One of the most divisive issues during the late 19th and early 20th centuries was that of the tariff. Democrats, such as Cleveland, opposed high import tariffs while Republicans supported them. While in office Cleveland fought the high tariff, even going so far as to call it an attack upon Americans:

"When we consider that the theory of our institutions guarantees to every citizen the full enjoyment of all the fruits of his industry and enterprise, with only such deduction as may be his share toward the careful and economical maintenance of the Government which protects him, it is plain that the exaction of more than this is indefensible extortion and a culpable betrayal of American fairness and justice.”

Come 1893 Cleveland was back into the White House after his four year ‘vacation’. But his second term was not a happy one as just a few months into it the Panic of 1893 hit. Realizing that the economy only had gotten worse due to the lack of gold reserves because of the involvement of silver in the currency the Congress had to act fast in order to restore adequate reserves of gold. After fifteen weeks of debating the Senate finally repealed free coinage by a vote of 47-38 with the signature of President Cleveland the legislation passed.

Next was the Pullman Strike, which was the result of a depressed economy and the end of silver. By June 1894 roughly 125,000 railroad workers were striking, virtually bringing the nations’ rails to a halt. Cleveland soon intervened because the railroads carried the mail and several effected lines were under federal receivership. So he obtained an injunction in the courts which the strikers did not obey, as a result, federal troops were sent into Chicago along with twenty other rail centers.

By this point the general idea of Cleveland’s philosophy of government should be known.
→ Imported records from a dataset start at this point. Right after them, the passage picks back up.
Up-regulated or higher (1265):
A1cf, Aaas, Aars1, Abat, Abcb10, Abcc8, Ablim2, Acaa1a, Acad10, Acadvl, Ace, Acer2, Ackr2, Acsl3, Acvrl1, Ada, Adam11, Adam15, Adam23, Adamts19, Adap1, Adar, Adcy1, Adcy5, Adcy7,
Add2, Adgrb2, Adpgk, Adprs, Adss1, Aen, Agap1, Agfg1, Agpat4, Agtrap, Aif1l, Aim2, Aipl1, Ak1, Ak4, Akap1, Akap5, Akna, Akr1b1, Alas1, Aldh18a1, Aldh1a3, Aldh1l2, Als2cl, Ankfy1,
Ankk1, Ankmy1, Ankrd33b, Ankrd35, Ankrd42, Ankrd65, Aoc3, Apobec1, Apobr, Apod, Aprt, Aqp9, Arap1, Arel1, Arhgap12, Arhgap20, Arhgap22, Arhgap27, Arhgdib, Arhgef15, Arhgef16, Arhgef2, Arhgef26, Arhgef4, Arhgef6,
Arid5a, Arih2, Arl13b, Arl6, Armc7, Art3, Art4, Asap3, Asb2, Asns, Atf3, Atf4, Atf5, Atf7ip, Atg16l2, Atg2a, Atg4c, Atg9b, Atosa, Atp13a4, Atp2a1, Atp6ap2, Atp6v1h, Atrip, Aurka,
Avpi1, Axl, Azin2, B3gnt2, B4galt2, Bace2, Bag3, Baiap2, Baiap2l1, Banp, Batf3, Bbc3, Bcat1, Bcl6, Bcorl1, Begain, Bfsp2, Bhlhe41, Bid, Bin1, Bloc1s2, Brap, Brca1, Brd7, Brix1,
Brms1l, Bscl2, Bst2, Bsx, Btg1, Btg2, Btg3, Bub1b, C1qtnf5, Ca13, Ca5a, Cacna1b, Cacna1e, Cacna1h, Calcrl, Calhm2, Camsap1, Canx, Capg, Capn6, Card19, Carhsp1, Cars1, Casz1, Catip,
Cbfb, Cbr3, Ccdc117, Ccdc134, Ccdc163, Ccdc30, Ccdc62, Ccdc63, Ccdc85c, Ccdc88c, Ccl5, Ccna2, Ccnb1, Ccnb2, Ccne2, Ccnf, Ccno, Ccp110, Ccrl2, Cct5, Cct8, Cd274, Cd34, Cd68, Cd82,
Cd9, Cdc20, Cdc42bpg, Cdc45, Cdcp1, Cdhr4, Cdk18, Cdt1, Cdyl, Cebpg, Cenpa, Cenpe, Cenpm, Cep126, Cep170b, Cep85, Cercam, Cfap184, Cfap300, Cgn, Cgref1, Chac1, Chaf1b, Chchd10, Chd1,
Chit1, Chrd, Chrnb4, Churc1, Cip2a, Cish, Cited4, Clcn7, Cldnd1, Clec16a, Clic4, Cluh, Clxn, Cmip, Cmpk2, Cmtm3, Cmtm5, Cmtr1, Cnga3, Cnksr1, Cnnm2, Cntrl, Coa4, Coch, Cog2,
Col16a1, Col18a1, Col8a2, Colgalt2, Coro6, Coro7, Coxfa4l2, Cpn2, Cpne9, Cpxm1, Cpz, Crkl, Crlf1, Crocc, Cryzl1, Csmd2, Csnk2a2, Csrnp1, Ctc1, Ctdp1, Cth, Ctnnbip1, Ctsb, Ctsf, Ctsh,
Cux2, Cxcl16, Cyb561, Cyb5r2, Cyfip2, Cyp26b1, Cyria, Cyth4, Dact3, Dagla, Daxx, Dbn1, Dcdc2c, Dcst2, Ddc, Ddit3, Ddit4, Ddit4l, Ddr1, Ddx11, Ddx21, Ddx24, Dennd2c, Depdc1a, Depdc7,
Des, Dffb, Dgat2, Dgkd, Dgke, Dgki, Dgkq, Dhdh, Dhfr, Dhx37, Dhx58, Dmpk, Dmrt1, Dmtn, Dnaja3, Dnajb1, Dnajb9, Dntt, Dok7, Dop1b, Dpcd, Dpep2, Dpf3, Dpyd, Dpysl5,
Dram1, Drc12, Drd3, Dtx3l, Dusp13a, Dusp2, Dyrk1a, Ecel1, Ecm1, Eda2r, Edc4, Edem1, Eeig1, Efna1, Efnb1, Efnb2, Efnb3, Efr3b, Lbp, Eid2b, Eif1ad, Eif2ak2, Eif2ak3, Eif3b, Elapor1,
Elfn1, Elmod2, Elmod3, Eml4, Emp3, Enc1, Eno2, Entrep2, Nbl1, Epha4, Eprs1, Eps8, Eps8l3, Epo, Ercc5, Erln, Ern1, Ero1b, Esco2, Espl1, Espnl, Esyt1, Etnk2, Ets2, Exoc3l2,
Extl1, Fa2h, Fah, Fam131a, Fam131c, Fam178b, Fam180a, Fam186b, Fam234b, Fam241a, Fam3b, Fam43a, Fanca, Farsb, Fas, Fbln1, Fbln2, Fbrsl1, Fbxl4, Fbxo34, Fbxw4, Fcgbp, Fermt3, Fgd2, Fgd5,
Fgfbp3, Fkbp10, Flcn, Flywch2, Fmnl3, Fnip1, Foxj1, Fxyd2, Fxyd5, Fzd5, Fzd8, Gabrb3, Galnt6, Garnl3, Gars1, Gdap1, Gdf11, Gfpt2, Gfra2, Gfra3, Ghitm, Gigyf2, Gins2, Gipr, Git2,
Gja1, Glis2, Gls2, Glud1, Glul, Glyr1, Gmeb1, Gna13, Gna15, Gnat1, Gnb1l, Gnl3, Golga5, Got1, Got1l1, Gp6, Gp9, Gpat2, Gpha2, Gpkow, Gpr157, Gpr55, Gprin2, Gpsm1, Gpt2,
Grina, Gsdmd, Gspt1, Gtf2e1, Gtpbp2, Gtpbp4, Gtse1, Gucy2d, Haao, Hacd2, Hadhb, Harbi1, Hdlbp, Heatr9, Hdc, Hecw2, Helz2, Hepacam2, Herc6, Herpud1, Hgfac, Hhatl, Hhipl1, Hip1r, Hira,
Hk1, Hk2, Hlcs, Hmcn2, Hmg20b, Hmga1, Hmgb2, Hmgcr, Hnrnpf, Hoatz, Hpgds, Hps1, Hrh1, Hs3st6, Hsdl1, Hspa8, Hspa9, Hspb1, Hspb8, Hspbap1, Hspd1, Hspe1, Hsph1, Htr3b, Hyal3,
Iars1, IFI27L2, Ifi35, Ifih1, Ifit2, Ifitm10, Ifnb1, Ifrd1, Igdcc4, Igf2bp1, Ikbke, Il17ra, Il19, Il2rb, Il4ra, Ilf3, Impdh1, Ino80e, Inpp5d, Ip6k1, Ipo5, Ipo7, Iqcg, Iqgap2, Irf1,
Irf7, Irf9, Isg15, Isg20, Itga2b, Itga3, Itga7, Itgad, Itgb2, Itgb7, Itih3, Itpka, Jcad, Jun, Junb, Jup, Kank1, Katna1, Kbtbd8, Kcnh2, Kcnj15, Kcnj4, Kcnmb2, Kcnq1, Kctd10,
Kdelr3, Kdm3a, Kdm5a, Rbp2, Khsrp, KIAA0586, Kif18b, Kif1a, Kif23, Kif26a, Kif2c, Klhdc1, Klhl22, Klhl24, Klhl29, Klhl38, Klhl6, Klk14, Klrb1, Klrg2, Kplce, Krt15, Krt16, Krt5, Krt7, Ksr2,
Ldb3, Ldhb, Ldhd, Ldlrap1, Lgals3bp, Lgmn, Lhfpl2, Lig1, Lingo1, Llgl2, Lman2l, Lonp1, Lonrf3, Lpcat2, Lpcat3, Lpin3, Lratd2, Lrrn4, Lrrc15, Lrrc51, Lrrc74b, Lsg1, Ly6d, Ly6g6d, Lypd1,
Lyrm7, Maco1, Mafk, Magix, Magt1, Man1a, Map1a, Map3k14, Map3k15, Map3k9, Map4, Map4k4, Mapk13, Mapk15, Mapkapk3, Mapkapk5, Mapkbp1, Mapre3, Mars1, Mcfd2, Mcm3ap, Mcm6, Mcm7, Mdm2, Meak7,
Mettl21a, Mettl3, Mfge8, Mfsd1, Mfsd11, Mfsd12, Mitd1, Mlkl, Mmel1, Mmp15, Mmrn2, Mon2, Morc3, Mov10, Mpp7, Mreg, Ms4a10, Ms4a2, Msh3, Msh6, Mtfr1, Mthfd2, Mtif3, Mtr, Mx1,
Mxd1, Mxd3, Mxra7, Myb, Mybbp1a, Mybl1, Mycl, Myh7b, Myo15b, Myo16, Myo1e, Nmi, Myo7a, N4bp1, Naa25, Nabp1, Naga, Nampt, Nat9, Nckap5l, Ncoa1, Ncs1, Ndc1, Ndc80, Ndrg1, Ndrg4,
Ndufb2, Nectin3, Nectin4, Nek4, Nell2, Nemp1, Neu3, Neurl1a, Neurl4, Nfam1, Nfatc1, Nfic, Nfkb2, Nfkbib, Nfkbie, Nfkbiz, Nfu1, Nfyb, Nhej1, Nherf4, Nhsl3, Niban1, Niban2, Nid2, Nip7,
Nipal4, Nit2, Nlrc5, Nmb, Nmd3, Nmrk1, Noc3l, Myc, Nol4l, Nol6, Nol8, Nol9, Nolc1, Nop14, Nop58, Nphp4, Npm1, Npm3, Npr1, Nptx1, Nr1d1, Tec, Sf1, Nt5dc3, Ntn3,
Nub1, Nucleolin, Nup153, Nup188, Nup210, Nup42, Nup62, Nup93, Nup98, Nupr1, Nyx, Oaf, Oas3, Odad4, Odc1, Odf2, Ogfr, Orc1, Oser1, Osmr, Otof, Otop2, Otub2, P2rx7, P2ry2,
P4ha1, P4ha2, Pabir2, Pacs1, Padi2, Pah, Pak2, Pak6, Pald1, Papln, Parp10, Parp11, Parp12, Parp14, Parp9, Pax2, Pbdc1, Pbxip1, pc, Pcf11, Pcgf3, Pcgf6, Pdcd1, Pde6g, Pdlim1,
Pdzd2, Pdzd7, Pgcka1, Pigf, Phaf1, Pheta1, Phf3, Phkg1, Phlda3, Phospho1, Pi4k2b, Pierce1, Pif1, Pithd1, Pkd2l1, Pkdcc, Pknox1, Pla2g2e, Plb1, Plbd2, Plch2, Plcxd2, Pld1, Plekha3, Plekha4,
Plekha6, Plekhg6, Plekhh2, Plekhm1, Plekhm2, Plk2, Pllp, Plscr2, Plvap, Plxnc1, Pmel, Pmm1, Pnck, Pnp, Pnpla7, Poglut1, Pole2, Polr2a, Polr2g, POM121C, Popdc2, Ppa1, Ppif, Ppm1a, Ppm1d,
Ppm1k, Ppp1r12b, Ppp1r13l, Ppp1r15a, Ppp2r2c, Ppp5c, Pprc1, Prc1, Prcp, Prdm4, Prex1, Prkcd, Prkn, Prmt7, Prpf40b, Prps1, Prr15l, Prr18, Prr5, Prr5l, Prrg4, Prss22, Prss53, Prss56, Psapl1,
Psd, Psd2, Psmb8, Psmb9, Psme1, Psme2, Psph, Psrc1, Pstpip1, Ptcra, Ptgds, Ptges, Pgf, Ptk7, Ptp4a1, Ptp4a3, Ptpdc1, Ptpn2, Ptpn23, Ptpn3, Ptpn7, Ptprd, Ptprn, Pxdn, Pxk,
Pxn, Pygm, Pyroxd2, Qpctl, Qsox1, Qtrt1, R3hcc1l, Rab11fip3, Rab11fip5, Rab15, Rab23, Rab27a, Rab37, Rab43, Rabgef1, Rad50, Radil, Rai2, Ralbp1, Ramp3, Rangap1, Rap1gap2, Rasa4, Rasgef1a, Rasl11b,
Rbl2, Rbm15, Rbm19, Rbm43, Rbpjl, Rbpms2, Rchy1, Rdh13, Relb, Relt, Rep15, Repin1, Ret, Rev1, Rflnb, Rgs12, Rhbdd1, Rhbdf2, Rhbdl2, Rhbdl3, Rhpn1, Ric3, Rigi, Rlf, Rnd1,
Zfp36, Rnf2, Rnf4, Rnmt, Robo3, Rogdi, Rorc, Rpe, Rpia, Rps27a, Rps27l, Rrm2, Rrn3, Rrp12, Rrp9, Rsad2, Rtkn, S100a16, Sack1a, Sack1d, Sack1f, Samd4b, Samd9l, Samtor, Sars1,
Scg2, Scgb1c1, Scly, Scmh1, Scyl2, Sdad1, Sdf2l1, Sec24a, Sel1l, Selenow, Sema4d, Sema6a, Sepsecs, Septin1, Septin5, Serpine2, Sesn2, Setd2, Setdb2, Sez6, Sf3b1, Sfi1, Sgca, Sh2b3, Sh2d3c,
Sh3bp1, Shisa2, Shisa5, Shisal2b, Shmt2, Shpk, Siah2, Sidt2, Siglec1, Sik1, Sipa1l2, Sirt1, Six4, Ska3, Slamf1, Slc12a4, Slc15a4, Slc16a1, Slc16a5, Slc16a8, Slc19a2, Slc20a1, Slc22a17, Slc23a2, Slc25a17,
Slc25a22, Slc25a28, Slc25a29, Slc25a40, Slc29a3, Slc29a4, Slc2a1, Slc2a4, Slc2a6, Slc30a1, Slc31a1, Slc34a1, Slc34a2, Slc35e4, Slc37a2, Slc38a1, Slc38a3, Slc39a14, Slc39a4, Slc3a2, Slc41a1, Slc43a3, Slc49a3, Slc49a4, Slc67a1,
Slc6a13, Slc7a14, Slc7a1, Slc7a5, Slc9a1, Slc9a5, Slco2b1, Slco4a1, Slit3, Slmap, Smim1, Smoc2, Snai1, Snai2, Sncg, Snx16, Soat2, Socs1, Sorbs1, Sorl1, Sox5, Sp100, Spag5, Sparcl1, Spdl1,
Spint2, Spire1, Spock1, Spon2, Spty2d1, Spz1, Sqstm1, Srcin1, Srgap3, Srl, Srm, Srms, Ssc5d, Sspn, Ssx2ip, St6galnac3, Stab1, Stac2, Stard10, Stard5, Stat1, Stat2, Stip1, Stk17b, Stk25,
Stk38l, Stk4, Stk40, Stra8, Stx11, Stx3, Stxbp1, Sun2, Supt5, Susd6, Svil, Svop, Syap1, Sycp2l, Synm, Synpo2, Sytl1, Sytl3, Syvn1, Tacc3, Taf4b, Taf5, Taf7, Tagln2, Tamalin,
Tango2, Tapbp, Tbc1d10a, Tbc1d16, Tbc1d2, Tbc1d24, Tbc1d8, Tbcel, Tbpl1, Tcea1, Tcf7, Tchp, Tcirg1, Tcp11l2, Tcp11, Tdrd7, Tead3, Tedc1, Tef, Tent5a, Tent5c, Tex2, Tfrc, Tgm2, Thap4,
Thnsl2, Thy1, Ticrr, Tie1, Tipin, Tjap1, Tjp3, Tlk2, Tlr3, Tm6sf1, Tmbim1, Tmc5, Tmc7, Tmem106a, Tmem116, Tmem131, Tmem131l, Tmem132a, Tmem132c, Tmem140, Tmem144, Tmem151a, Tmem178b, Tmem184a, Tmem184b,
Tmem198, Tmem243, Tmem278, Tmem38b, Tmem39a, Tmem40, Tmem63b, Tmem72, Tmod1, Tmprss2, Tnfrsf10b, Tnfrsf18, Tnfrsf1a, Tnfsf10, Tnks2, Tnpo2, Top1mt, Top3b, Tor1aip2, Tor3a, Tpp1, Tra2b, Traf2, Trafd1, Trak1,
Trex1, Trib3, Trim17, Trim21, Trim26, Trim29, Trim56, Trim6, Trim63, Trmt1, Trmt10c, Trmt13, Trp53, Trp53i11, Trpm1, Trpm2, Trpm5, Trpv1, Trpv3, Tsku, Tspan10, Tspan2, Tspo, Tssk3, Ttc38,
Ttll10, Ttll9, Tubb2a, Tuft1, Twsg1, Txnl1, Uba7, Ubap2, Ube2f, Ube2l6, Ube2t, Ubtd1, Uchl5, Ucp3, Ufd1, Ulk1, Umps, Unc13d, Upp1, Urb1, Usp1, Usp13, Usp18, Usp25, Usp36,
Usp39, Utp11, Utp18, Utp4, Vamp3, Vat1l, Vav2, Vegfa, Vill, Vopp1, Vwce, Vwf, Wdr12, Wdr43, Wdr72, Wdtc1, Wfdc1, Wfikkn2, Whamm, Wipf3, Wnk2, Wnt10a, Wnt4, Wnt6, Wnt7b,
Wnt9a, Wrap53, Wsb1, Xaf1, Xbp1, Yars1, Ybx2, Ybx3, Ypel2, Zbtb10, Zbtb11, Zbtb21, Zbtb35, Zbtb45, Zc3h12a, Zc3h18, Zc3hav1, Zcchc2, Zfand2a, Zfp263, Zfp36l2, Zfp385a, Zfp410, Zfp593, Zfp622,
Zfpm1, Zfyve1, Zfyve27, Zmiz1, Zmiz2, Zmynd15, ZNF707, Znfx1, Znrf1, Znrf3, Zscan25, Zswim4, Zswim8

He was an unshakeable foe of subsidizing any business or group, regardless of their problems. Being a man of gold at that time was difficult but he stood firm in his opposition to the silver cause which had, in the end, damaged our currency and worsened the effects of the first Great Depression. On the issue of tariffs he treated them like all other taxes, opposing them when they are high on the grounds that it is basically extortion.

May history rest well on the side of President Grover Cleveland, a staunch Bourbon Democrat who would bow to no moneyed interest, power brokers, political machines, or corrupt influences that dare to challenge the integrity of the office he resided over. A man of the same tree of liberty from which the great Presidents Andrew Jackson and Thomas Jefferson were born of.

Without any debate or argument, he was most definitely the last Jeffersonian Democrat to hold office of President of the United States of America. Yet why must he be the last? What has happened to the Democratic Party of year prior? I speak of the one that pulled more people off government doles than Republicans. Were they suckered into the ideas of statism because of people like Woodrow Wilson or was it the gradual changing of things which moved Democrats from the party of Jefferson, Jackson, and Cleveland to that of Wilson, Roosevelt, and Obama?

Whatever the answer to the question may be the facts still remain. Our country had noble men who stood on behalf of liberty, justice, and honor, while these men may not be noticed today they are still around. Lurking, waiting, for the day in which the truth that is freedom may be seen by the masses again after the fog of tyranny is once again removed from these shores.